Episode 5: Emergency Ward! (Nina Simone, 1972)
It’s 1971 at the Fort Dix army base. The impassioned crowd has grown impatient, and who could blame them?
“We want Nina! We want Nina!,” they chant.
“Nobody has taught us any patience,” Nina Simone laments in song, 6 minutes and 45 seconds into her nearly 19-minute cover version of George Harrison's "My Sweet Lord." But of course by this moment, in this room there is nothing but patience: all within earshot hang on her words, and she leads by example, taking her sweet time.
Both the audience and the inhabitants of the crowded stage—packed with members from the Bethany Baptist Church Junior Choir of South Jamaica, New York—are dead silent, thrilling to Simone's sublime piano and improvised interleaving of themes from both "My Sweet Lord" and the David Nelson poem "Today is a Killer” before she brings the band and choir back for another round.
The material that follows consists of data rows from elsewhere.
NR4A3, LINC03094, SVEP1, ENSG00000285115, HDHD3, RGS3, AL138895.1, TRIM32, ASTN2, MEGF9, CUTALP, RC3H2, STRBP, LHX2, LMX1B, LMX1B-DT, STXBP1, ENG, ST6GALNAC6, ST6GALNAC6-1, ENSG00000234771, MIR199B, GOLGA2, SWI5, SLC27A4,
CERCAM, SET, ENDOG, NUP188, DOLK, MIGA2, CRAT, LOC105376292, UBE2V1P4, EXOSC2, FIBCD1, AIF1L, PRRT1B, BARHL1, RALGDS, ADAMTS13, SLC2A6, BRD3, ENSG00000273249, WDR5, CAMSAP1, ENSG00000238058, LINC02846, INPP5E, LCN8,
RABL6, ABCA2, ENSG00000279073, ENTPD2, UAP1L1, SSNA1, ANAPC2, PNPLA7, MRPL41, ARRDC1-AS1, ENSG00000233998, CD99P1, MIR6089, LINC03112, CD99, PRPS2, MAGEB17, ENSG00000238178, PRDX4, ACOT9, MAGEB6, MAGEB10, AF241728.1, ENSG00000289570, MKRN4P,
ENSG00000237206, AL023574.1, ENSG00000231566, ARAF, ENSG00000289890, GLOD5, PIM2, GRIPAP1, CCDC120, USP51, ENSG00000288739, HEPH, EDA2R, NALF2, DLG3, FOXO4, GJB1, ZMYM3, CITED1, FTX, PBDC1, TAF9B, ITM2A, SH3BGRL, HMGN5,
CLDN2, AMOT, DANT2, IL13RA1, GLUD2, SMARCA1, OCRL, LOC105373334, ZNF280C, ENSG00000228450, STK26, SMIM10, CT55, SAGE1, CT45A10, LDOC1, SPANXA2-OT1, FMR1NB, PASD1, ZFP92, TREX2, HAUS7, MECP2, LAGE3, GAB3,
VBP1, PRKY, TMSB4Y, ENSG00000290853, KDM5D, KDM5D-DT, ENSG00000291215, AL645608.4, LINC02593, KLHL17, ISG15, AL645608.1, AL645608.8, RNF223, MIR200A, MIR200B, TTLL10, AL162741.1, SCNN1D, MXRA8, RN7SL657P, LINC01770, VWA1, FNDC10, ENSG00000286989,
SLC35E2B, GNB1-DT, PRKCZ, PRKCZ-DT, PRXL2B, MEGF6, ENSG00000227589, SMIM1, LINC01777, ENSG00000285629, RNU1-8P, UTS2, ENSG00000238290, EIF2S3P1, ENSG00000232208, ENSG00000290109, SLC2A5, GPR157, CLSTN1, AL357140.4, RNU6-37P, PGD, TARDBP, FBXO6, AGTRAP,
ENSG00000276470, ENSG00000278852, PLOD1, AL031293.1, TMEM51, TMEM51-AS1, AL121992.2, ENSG00000224459, HSPB7, CLCNKB, FBXO42, ENSG00000186301, LOC107985101, LOC105376805, CROCC, ATP13A2, LINC01654, ENSG00000280222, KLHDC7A, ALDH4A1, IFFO2, AL137127.1, ENSG00000240490, HTR6, RNF186,
PLA2G2A, PLA2G2F, LOC124903871, ECE1-AS1, ALPL, LINC02596, LDLRAD2, ENSG00000285794, WNT4, ENSG00000285873, ID3, ENSG00000289835, CNR2, SRSF10, RCAN3AS, RPL26P8, AL445648.1, CLIC4, RUNX3, ENSG00000261349, ENSG00000259984, AL020996.3, AUNIP, AL033528.2, ENSG00000223624,
STMN1, MIR3917, LOC124900433, TRIM63, PDIK1L, CEP85, ZNF683, LOC124904769, ZDHHC18, NPM1P39, SYTL1, ENSG00000231207, GPR3, LOC105376892, IFI6, FAM76A, AL020997.5, ENSG00000230833, ENSG00000231344, SMPDL3B, ENSG00000289576, DNAJC8, SNORA73A, AL009181.1, EPB41,
ENSG00000225011, ENSG00000231251, LAPTM5, LINC01778, SDC3, PUM1, SNRNP40, ZCCHC17, FABP3, EEF1A1P46, LDC1P, TINAGL1, COL16A1, SPOCD1, AL136115.2, AL136115.1, DCDC2B, MARCKSL1, ENSG00000254553, ZBTB8B, AC114489.1, NHSL3, FNDC5, TRIM62, GPR199P,
ZMYM6, ENSG00000271741, ZMYM1, TFAP2E-AS1, PSMB2, AL139286.2, AL591845.1, OSCP1, MRPS15, AL596257.1, AL353604.1, DNALI1, ENSG00000237749, EPHA10, ENSG00000230955, FHL3, POU3F1, MIR3659HG, ENSG00000238063, RNA5SP44, MACF1, AL442071.2, ENSG00000217897, BMP8A, LINC02811,
MYCL, MFSD2A, RLF, RNU6-1237P, EXO5, ENSG00000238287, GTF2F2P2, ENSG00000287743, KCNQ4, CTPS1, SLFNL1-AS1, SCMH1-DT, ENSG00000204060, HIVEP3, SLC2A1, SLC2A1-DT, AC099795.1, CFAP144, TMEM125, HYI, HYI-AS1, ST3GAL3, ENSG00000236200, B4GALT2, RNU5F-1,
SNORD46, EIF2B3, UROD, HECTD3, PPIAP36, PRDX1, GPBP1L1, MAST2, PIK3R3, FAAH, TMEM275, ATPAF1, CYP4A44P, ENSG00000290081, ENSG00000291246, ENSG00000290102, LINC01562, RNF11, TTC39A-AS1, EPS15, AL050343.2, RAB3B, TUT4, AL591167.1, ENSG00000230953,
ENSG00000264834, CDCP2, AC096536.3, AL603840.1, LINC01753, ENSG00000260971, PRKAA2, AL390243.1, AL445193.2, ENSG00000283445, AL136985.2, AL136985.1, AL592431.1, FGGY, HSD52, HOOK1, PATJ, ENSG00000271200, MIR3116-1, DOCK7-DT, FOXD3, FOXD3-AS1, PGM1, ROR1, RPL19P3,
ENSG00000234784, AK4, IL23R, GNG12, DIRAS3, AL035412.1, AL353771.1, CTH, MIR186, AC099786.3, AC092813.2, RNA5SP20, NEXN, NEXN-AS1, FUBP1, DNAJB4, AC103591.3, PTGFR, IFI44, ADGRL2, ENSG00000229486, AC104454.2, LOC124904808, DNASE2B, ENSG00000289881,
MCOLN3, MIR4423, ODF2L, ENSG00000267561, LOC100421468, LOC100421465, GBP3, GBP1, AC099063.1, CAPNS1P1, RN7SKP272, SNORD3G, BRDT, EPHX4, LPCAT2BP, RPAP2, GLMN, EVI5, ENSG00000289544, RN7SKP123, ENSG00000224093, CHCHD2P5, RPL21P26, SLC44A3-AS1, SLC44A3,
TLCD4, TLCD4-RWDD3, ENSG00000230434, PTBP2, DPYD, MIR137HG, MIR137, MIR2682, PLPPR5, PALMD, RNU4-75P, ENSG00000231996, RPL23AP90, AL445928.2, AL589990.1, AC093157.2, RNU6-352P, LOC401957, ENSG00000237897, AL355306.2, ENSG00000270342, MIR7852, VAV3, VAV3-AS1, ENSG00000226822,
HENMT1, AL160171.1, GPSM2, CFAP276, ELAPOR1, SYPL2, AMIGO1, GSTM1, GSTM3, AHCYL1, SLC16A4, CHI3L2, DENND2D, CHIAP2, ENSG00000227179, RAP1A, LINC01750, MIR4256, WNT2B, MOV10, RHOC, MAGI3, OLFML3, AL591742.2, SYT6,
LOC100421116, CSDE1, ENSG00000233730, LOC112268234, MAB21L3, AL390066.1, MIR548AC, CD2, RNA5SP55, CD101, TRIM45, LOC105378933, AL139420.2, HSD3B1, REG4, ADAM30, LOC124904631, AC239800.2, NBPF15, RNVU1-26, NBPF20, RNVU1-31, NUDT17, ITGA10, LIX1L,
AC243547.2, BCL9, ACP6, RNVU1-7, ENSG00000235988, RNVU1-1, ENSG00000280649, NBPF9, ENSG00000274265, ENSG00000289614, H2BC19P, H2AC18, ENSG00000290791, H2BC20P, ENSG00000290792, H2BC21, SV2A, FALEC, RN7SL600P, HORMAD1, CTSS, RPS27AP6, CTXND2, ANXA9, C1orf56

Transcription factor: GABPA (GA binding protein transcription factor subunit alpha)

In a lovely bit of text-painting, each time the lyric "but it takes so long" is sung, the groove is suspended, the choir holds, and all wait—longer than you'd think—until, when she’s ready, Simone cues everyone in again with “my lord”—BAM.
Patience, patience, patience.
Simone had been including cover songs on her recordings from the beginning—her first hit being a version of George Gershwin's "I Loves You Porgy" in 1958. On the nine records she made for RCA between 1967 and 1974—with this album, Emergency Ward!, being the penultimate—one finds an astonishing breadth of covers, including many songs by her contemporaries. Along with Bob Dylan—four of whose tunes she'd released between 1969 and 1971—George Harrison was a main wellspring of material for her in the early 1970s. Two of his songs appeared on Emergency Ward! alone, and his Beatles hit "Here Comes the Sun," was the title track on her previous record.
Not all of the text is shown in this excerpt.